[What the task asks]: Find the line containing "7. UDPglucose-Hexose-1-Phosphate Uridylyltransferase, EC" in the records below. Copy exactly that line and each one after it, ending at the line containing "9. Tagatose-bisphosphate aldolase, EC", and nothing more.

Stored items
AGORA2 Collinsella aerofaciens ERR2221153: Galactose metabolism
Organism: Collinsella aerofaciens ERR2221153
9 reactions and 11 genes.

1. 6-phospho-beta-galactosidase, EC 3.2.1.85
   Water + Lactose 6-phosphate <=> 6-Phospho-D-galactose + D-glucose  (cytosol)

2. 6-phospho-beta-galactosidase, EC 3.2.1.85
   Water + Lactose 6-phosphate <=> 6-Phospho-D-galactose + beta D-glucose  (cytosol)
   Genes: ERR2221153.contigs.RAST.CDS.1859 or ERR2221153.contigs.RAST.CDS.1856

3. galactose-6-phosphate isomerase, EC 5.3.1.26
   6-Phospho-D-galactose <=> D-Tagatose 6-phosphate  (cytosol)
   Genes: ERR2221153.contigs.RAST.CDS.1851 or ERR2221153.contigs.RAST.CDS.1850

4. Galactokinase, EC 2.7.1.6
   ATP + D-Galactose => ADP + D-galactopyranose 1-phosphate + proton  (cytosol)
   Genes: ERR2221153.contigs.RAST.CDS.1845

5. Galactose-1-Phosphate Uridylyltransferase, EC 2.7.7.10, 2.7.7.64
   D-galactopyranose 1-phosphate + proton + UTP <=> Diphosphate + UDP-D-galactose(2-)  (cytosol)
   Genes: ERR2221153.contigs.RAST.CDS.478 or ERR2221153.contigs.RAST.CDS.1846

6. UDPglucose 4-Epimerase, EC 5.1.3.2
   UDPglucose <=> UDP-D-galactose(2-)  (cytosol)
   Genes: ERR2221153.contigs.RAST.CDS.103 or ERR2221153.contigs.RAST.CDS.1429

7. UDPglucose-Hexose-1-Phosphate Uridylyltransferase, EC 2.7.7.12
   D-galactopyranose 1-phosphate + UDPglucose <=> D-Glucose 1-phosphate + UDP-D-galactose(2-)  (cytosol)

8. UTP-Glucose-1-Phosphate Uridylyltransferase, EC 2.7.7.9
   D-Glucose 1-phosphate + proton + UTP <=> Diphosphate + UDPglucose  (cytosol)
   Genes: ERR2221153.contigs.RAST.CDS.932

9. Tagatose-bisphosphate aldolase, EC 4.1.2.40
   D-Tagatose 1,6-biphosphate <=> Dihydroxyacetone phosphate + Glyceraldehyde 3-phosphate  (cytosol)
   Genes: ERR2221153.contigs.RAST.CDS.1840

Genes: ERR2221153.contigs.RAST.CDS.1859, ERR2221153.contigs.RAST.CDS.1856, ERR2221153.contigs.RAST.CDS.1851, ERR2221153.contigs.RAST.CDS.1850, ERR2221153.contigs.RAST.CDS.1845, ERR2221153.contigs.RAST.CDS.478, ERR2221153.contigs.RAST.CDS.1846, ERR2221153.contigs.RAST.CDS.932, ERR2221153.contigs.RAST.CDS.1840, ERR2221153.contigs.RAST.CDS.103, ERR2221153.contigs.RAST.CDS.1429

[Solution to this problem]:
7. UDPglucose-Hexose-1-Phosphate Uridylyltransferase, EC 2.7.7.12
   D-galactopyranose 1-phosphate + UDPglucose <=> D-Glucose 1-phosphate + UDP-D-galactose(2-)  (cytosol)

8. UTP-Glucose-1-Phosphate Uridylyltransferase, EC 2.7.7.9
   D-Glucose 1-phosphate + proton + UTP <=> Diphosphate + UDPglucose  (cytosol)
   Genes: ERR2221153.contigs.RAST.CDS.932

9. Tagatose-bisphosphate aldolase, EC 4.1.2.40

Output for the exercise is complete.